ふぐの子のぬか漬け(ふぐのこのぬかづけ)
発酵食品
石川県ふぐの子のぬか漬け(ふぐのこのぬかづけ)
分類(大)
水産
分類(小)
水産発酵食品
主な使用食材
ふぐ
※ダウンロード可能な画像を使用する場合は「リンクについて・著作権」をご一読の上、
出典を農林水産省「にっぽん伝統食図鑑」と明記し、ご利用ください。
なお、画像提供元の記載がある場合は画像提供元も併せてご記載ください。
画像提供元の記載例
【画像提供元の記載がない場合の記載例】
出典:農林水産省「にっぽん伝統食図鑑」
【画像提供元の記載がある場合の記載例】
出典:農林水産省「にっぽん伝統食図鑑」
画像提供元:〇〇〇
主な伝承地域
県内全域
食品概要(特徴・種類)
ふぐの卵巣を、塩とぬかで3年ほどかけて発酵させ毒を抜いた伝統食。
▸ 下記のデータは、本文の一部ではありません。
Lactobacillus parabuchneri strain FAM23280 (Tjmoutinho/Lactobacillus): Tryptophan metabolism
Organism: Lentilactobacillus parabuchneri
3 reactions and 3 genes.
The model file names no subsystems; reactions are grouped by the subsystem or pathway that their identifiers have in BiGG, VMH, KEGG or MetaCyc.

1. rxn03366, EC 1.2.1.-
   H2O + NADP + 5-(2'-Formylethyl)-4,6-dihydroxypicolinate <=> NADPH + 2 H+ + 5-(2'-Carboxyethyl)-4,6-dihydroxypicolinate  (cytosol)
   Genes: 152331__SBML_DOT SBML_DOT__peg_._1359

2. rxn03365, EC 1.2.1.-
   H2O + NAD + 5-(2'-Formylethyl)-4,6-dihydroxypicolinate <=> NADH + 2 H+ + 5-(2'-Carboxyethyl)-4,6-dihydroxypicolinate  (cytosol)
   Genes: 152331__SBML_DOT SBML_DOT__peg_._1359

3. Indole-3-acetamide amidohydrolase, EC 3.5.1.4
   H2O + Indole-3-acetamide => NH3 + Indoleacetate  (cytosol)
   Genes: 152331__SBML_DOT SBML_DOT__peg_._1099
One subsystem of 1496.5909.PATRIC.KEGGprot.bhi (csbl/cdifficile_diet_interactions), a genome-scale metabolic model of an organism or community that the file does not name: 8 reactions and 9 genes.
The model file names no subsystems; reactions are grouped by the subsystem or pathway that their identifiers have in BiGG, VMH, KEGG or MetaCyc.

- UDP-N-acetylmuramoyl-L-alanyl-D-glutamyl-L-lysine + ATP + Ala-Ala <-> UDP-N-acetylmuramoyl-L-alanyl-D-glutamyl-L-lysyl-D-alanyl-D-alanine + ADP + Phosphate + H+ in the cytosol. Udp-N-Acetylmuramoyl-L-Alanyl-D-Glutamyl-L-Lysine:Alanyl-D-Alanine Ligase (Adp-Forming) (EC 6.3.2.10), encoded by dsf:UWK_01734 or halk:CUU95_12670 or thu:AC731_011185 or cdc:CD196_2496.
- Bactoprenyl diphosphate + H2O -> Phosphate + 2 H+ + Undecaprenylphosphate in the cytosol. Undecaprenyl-diphosphate phosphohydrolase (EC 3.6.1.27), encoded by cdc:CD196_2774 or cdc:CD196_1195.
- UDPMurAc(oyl-L-Ala-D-gamma-Glu-L-Lys-D-Ala-D-Ala) + Undecaprenylphosphate <-> MurAc(oyl-L-Ala-D-gamma-Glu-L-Lys-D-Ala-D-Ala)-diphospho- undecaprenol + UMP in the cytosol. Udpmurac(Oyl-L-Ala-D-Gamma-Glu-L-Lys-D-Ala-D-Ala):Undecaprenyl-Phosphate Phospho-N-Acetylmuramoyl-Pentapeptide-Transferase (EC 2.7.8.13), encoded by pdc:CDIF630_02908.
- Undecaprenylphosphate + UDP-N-acetylmuramoyl-L-alanyl-D-glutamyl-6-carboxy-L-lysyl-D-alanyl- D-alanine <-> UMP + Undecaprenyl-diphospho-N-acetylmuramoyl-L-alanyl-D-glutamyl-meso-2-6-diaminopimeloyl-D-alanyl-D-alanine in the cytosol. Udp-N-Acetylmuramoyl-L-Alanyl-Gamma-D-Glutamyl-Meso-2,6-Diaminopimeloyl-D-Alanyl-D-Alanine:Undecaprenyl-Phosphate Phospho-N-Acetylmuramoyl-Pentapeptide-Transferase (EC 2.7.8.13), encoded by pdc:CDIF630_02908.
- Undecaprenyl-diphospho-N-acetylmuramoyl-L-alanyl-D-glutamyl-meso-2-6-diaminopimeloyl-D-alanyl-D-alanine + UDP-N-acetylglucosamine <-> Undecaprenyl-diphospho-N-acetylmuramoyl--N-acetylglucosamine-L-ala-D-glu-meso-2-6-diaminopimeloyl-D-ala-D-ala + UDP in the cytosol. Udp-N-Acetyl-D-Glucosamine:Undecaprenyl-Diphospho-N-Acetylmuramoyl-L-Alanyl-Gamma-D-Glutamyl-Meso-2,6-Diaminopimeloyl-D-Alanyl-D-Alanine 4-Beta-N-Acetylglucosaminlytransferase (EC 2.4.1.227), encoded by lxy:O159_16300 or pdc:CDIF630_02905.
- MurAc(oyl-L-Ala-D-gamma-Glu-L-Lys-D-Ala-D-Ala)-diphospho- undecaprenol + UDP-N-acetylglucosamine <-> Undecaprenyl-diphospho-N-acetylmuramoyl-(N-acetylglucosamine)-L-alanyl-gamma-D-glutamyl-L-lysyl-D-alanyl-D-alanine + UDP in the cytosol. Udp-N-Acetyl-D-Glucosamine:N-Acetyl-Alpha-D-Muramyl(Oyl-L-Ala-Gamma-D-Glu-L-Lys-D-Ala-D-Ala)-Diphosphoundecaprenol 4-Beta-N-Acetylglucosaminlytransferase (EC 2.4.1.227), encoded by lxy:O159_16300 or pdc:CDIF630_02905.
- ATP + L-Lysine + UDP-N-acetylmuramoyl-L-alanyl-D-glutamate -> UDP-N-acetylmuramoyl-L-alanyl-gamma-D-glutamyl-L-lysine + ADP + Phosphate + H+ in the cytosol. UDP-N-acetylmuramoyl-L-alanyl-D-glutamate:L-lysine ligase (EC 6.3.2.7), no gene assigned.
- ATP + Ala-Ala + UDP-N-acetylmuramoyl-L-alanyl-gamma-D-glutamyl-L-lysine -> UDPMurAc(oyl-L-Ala-D-gamma-Glu-L-Lys-D-Ala-D-Ala) + ADP + Phosphate + H+ in the cytosol. UDP-N-acetylmuramoyl-L-alanyl-D-glutamyl-L-lysine:alanyl-D-alanine (EC 6.3.2.10), no gene assigned.

Genes: dsf:UWK_01734, halk:CUU95_12670, thu:AC731_011185, cdc:CD196_2496, lxy:O159_16300, pdc:CDIF630_02905, pdc:CDIF630_02908, cdc:CD196_2774, cdc:CD196_1195

Subsystem: Peptidoglycan biosynthesis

金沢市金石、大野のほか旧美川町、輪島市が主な製造地。「ふぐは食いたし、命は惜しし」という言葉があるように、ふぐを食べてあたると命がないと昔から言われている。ふぐの卵巣には、テトロドトキシンという猛毒が含まれているが、塩とぬかに漬けると解毒される。その解毒の仕組みについては、製造過程で毒が塩水とぬかに拡散して平均化する説や、発酵中に微生物が毒を分解している説がある。しかし、いまだにメカニズムは解明されておらず、石川県でも限られた生産者しか製造することが許されていない。
歴史・文化、関連行事
発祥は定かではないが、各地の貝塚からふぐの骨が出土していることから、ふぐを食用としていたのは太古の時代からと推測される。ぬか漬けにする加工方法は、北海道方面から運ばれたふぐを船中食や、冬の保存食としてぬかに漬けたのが始まりと言われている。昭和58年に、猛毒をもつふぐの内臓は全て廃棄するよう食品衛生法が改正されたが、石川県は、江戸時代から続く加賀の伝統産業であることや、過去に一度も事故がないことから、ふぐの子のぬか漬けをつくることが認められている。
製造方法
ふぐの加工は、石川県近海でふぐが獲れる4~6月と9月に行われる。まず身と卵巣を分けて、卵巣を約半年から1年かけて塩漬けする。次に卵巣を水洗いし、米麹、ぬか、とうがらし及び魚醤のいしるとともに重石をして漬ける。その後、桶ごとにふぐ毒のチェックをし、検査が通ったものに「石川県ふぐ加工協会」の認定シールが貼られ出荷される。ただしこれらの処理は、ふぐ調理師免許を持った人のみが行える。
保護・継承の取り組み
ふぐの子のぬか漬けを製造・販売している業者では、「禁断のグルメ体験ツアー」を行っている。ツアー内容は、ふぐの調理に関する話を聞き、工場見学、粕漬け体験、最後にはふぐの子のぬか漬けを乗せたお茶漬けが食べられるといったもの。また併設の飲食店では、多彩なふぐの子ぬか漬けのアレンジ料理を提供しており、新メニューの開発なども積極的に行っている。
主な食べ方
ぬかを落として輪切りにし、そのまま食べるのが一般的。塩分が高いため、酒の肴に最適。塩辛いのが苦手な人は、レモン汁や酢、甘酢をかけるとやわらぐようだ。卵の粒をほぐして使う場合は、アルミホイルで包みオーブントースターで軽くあぶるとほぐれやすくなる。金沢市内のデパートや金沢百番街、石川県観光物産館等で販売しており、真空パック状のものは通年入手可能。居酒屋などで提供していることもある。